Description of the task
Beginning with the line that includes "3. Mannosyl transferase" and ending with the last line of the listing below, write out each line exactly, with no other output.
================================
Lipopolysaccharide Biosynthesis / Recycling in Bifidobacterium biavatii DSM 23969
Subsystem of EMBL GEMs Bifidobacterium biavatii DSM 23969, a genome-scale metabolic model of Bifidobacterium biavatii DSM 23969. It holds 4 reactions.
The model file names no subsystems; reactions are grouped by the subsystem or pathway that their identifiers have in BiGG, VMH, KEGG or MetaCyc.

1. Galactosyltransferase LPS O antigen biosynthesis (OGLT)
   Undecaprenyl phosphate + UDPgalactose => UMP + Undecaprenyl-diphosphate-galactose  (cytosol)

2. Rhamnosyl transferase LPS O antigen biosynthesis (ORLT)
   DTDP-L-rhamnose + Undecaprenyl-diphosphate-galactose => DTDP + H+ + Undecaprenyl-diphosphate-galactose-rhamnose  (cytosol)

3. Mannosyl transferase LPS O antigen biosynthesis (OMLT)
   GDP-D-mannose + Undecaprenyl-diphosphate-galactose-rhamnose => GDP + H+ + Undecaprenyl-diphosphate-galactose-rhamnose-mannose  (cytosol)

4. Abequosyl transferase LPS O antigen biosynthesis (OALT)
   Undecaprenyl-diphosphate-galactose-rhamnose-mannose + CDP-abequose => CDP + H+ + Undecaprenyl diphosphate galactose-rhamnose-mannose-abequose  (cytosol)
================================
Solution
3. Mannosyl transferase LPS O antigen biosynthesis (OMLT)
   GDP-D-mannose + Undecaprenyl-diphosphate-galactose-rhamnose => GDP + H+ + Undecaprenyl-diphosphate-galactose-rhamnose-mannose  (cytosol)

4. Abequosyl transferase LPS O antigen biosynthesis (OALT)
   Undecaprenyl-diphosphate-galactose-rhamnose-mannose + CDP-abequose => CDP + H+ + Undecaprenyl diphosphate galactose-rhamnose-mannose-abequose  (cytosol)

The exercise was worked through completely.